The ultimate shrub of the west
No other shrub is more symbolic of the Pacific Coast than Manzanita. From Baja to Canada one species or another is native from the coast to the mountains. Picturesque bark and familiar flowers make them great transitional shrubs from cultivated borders to wild areas. In the Pacific Northwest they are great echos for Madrones and are at home in a variety of landscapes.
Pink to white urn-shaped flowers appear for a long time in late winter to spring and followed by copious amounts of small shiny fruit. Manzanita is Spanish for little apple to which the fruit resemble. One reason they are such striking shrubs is that they hold their leaves perpendicular to the sun- an adaptation to avoid moisture loss. The myth that Manzanitas are difficult to cultivate most likely comes from the fact that they do not take well to regular summer irrigation. In a garden where summer watering is non-existent they are among the easiest and most handsome shrubs one can grow. They do best in acid soil on slopes with full sun and good air circulation. The best size to plant of a Manzanita is a 6″ or 1 gallon pot or a two gallon pot but no larger. The majority grow so incredibly fast that we find the smaller the better they establish. Large sizes are prone to wind rock which can afflict them if they do not develop a sufficient root system.

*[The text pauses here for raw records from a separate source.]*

A KEGG organism pathway
Organism: Vibrio cholerae O1 MJ-1236 (Prokaryotes > Bacteria > other Gammaproteobacteria > Vibrio)

Reactions:
* Cyclohexane-1-carboxylate => trans-4-Hydroxycyclohexanecarboxylate. Cyclohexane-1-carboxylate + 2 Reduced ferredoxin + Oxygen + 2 H+ <=> trans-4-Hydroxycyclohexanecarboxylate + 2 Oxidized ferredoxin + H2O (R13327, EC 1.14.15.40). Catalysed by ferredoxin, 2Fe-2S: VCD_003573.
* 3-Oxoadipyl-CoA => Succinyl-CoA + Acetyl-CoA. Succinyl-CoA + Acetyl-CoA <=> CoA + 3-Oxoadipyl-CoA (R00829, EC 2.3.1.16). Catalysed by acetyl-CoA acyltransferase: VCD_001455, VCD_003296.
* 3-Hydroxypimeloyl-CoA => 3-Oxopimeloyl-CoA. 3-Hydroxypimeloyl-CoA + NAD+ <=> 3-Oxopimeloyl-CoA + NADH + H+ (R05305, EC 1.1.1.35). Catalysed by 3-hydroxyacyl-CoA dehydrogenase / enoyl-CoA hydratase / 3-hydroxybutyryl-CoA epimerase: VCD_003295; 3-hydroxyacyl-CoA dehydrogenase / enoyl-CoA hydratase / 3-hydroxybutyryl-CoA epimerase / enoyl-CoA isomerase: VCD_001454.
* 3-Oxopimeloyl-CoA => Glutaryl-CoA. 3-Oxopimeloyl-CoA + CoA <=> Glutaryl-CoA + Acetyl-CoA (R05586, EC 2.3.1.16). Catalysed by acetyl-CoA acyltransferase: VCD_001455, VCD_003296.
* Crotonoyl-CoA => (S)-3-Hydroxybutanoyl-CoA. (S)-3-Hydroxybutanoyl-CoA <=> Crotonoyl-CoA + H2O (R03026, EC 4.2.1.17). Catalysed by 3-hydroxyacyl-CoA dehydrogenase / enoyl-CoA hydratase / 3-hydroxybutyryl-CoA epimerase: VCD_003295; 3-hydroxyacyl-CoA dehydrogenase / enoyl-CoA hydratase / 3-hydroxybutyryl-CoA epimerase / enoyl-CoA isomerase: VCD_001454.
* Acetoacetyl-CoA => Acetyl-CoA. 2 Acetyl-CoA <=> CoA + Acetoacetyl-CoA (R00238, EC 2.3.1.16, 2.3.1.9). Catalysed by acetyl-CoA C-acetyltransferase: VCD_000635; acetyl-CoA acyltransferase: VCD_001455, VCD_003296.
* Glutaconyl-1-CoA => Crotonoyl-CoA. Glutaconyl-1-CoA <=> Crotonoyl-CoA + CO2 (R03028, EC 1.3.8.6, 7.2.4.5). Catalysed by carboxybiotin decarboxylase: VCD_001054, VCD_003533.

Name of this pathway: Benzoate degradation - Vibrio cholerae O1 MJ-1236
KEGG pathway vcj00362
Class: Metabolism > Xenobiotics biodegradation and metabolism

Avoid amendments, mulch with bark, NOT COMPOST. Newly planted Manzanitas can take weekly irrigation until they begin to grow in earnest- then taper off. Eventually, they are best with no water during the warm months and can handle the driest of years with no visible stress. Manzanitas bloom on wood from the previous year. They may be tip pruned to limit size and as they age they can be limbed up to reveal the striking bark. This also helps ensure good air circulation which they very much appreciate. All are evergreen (of course).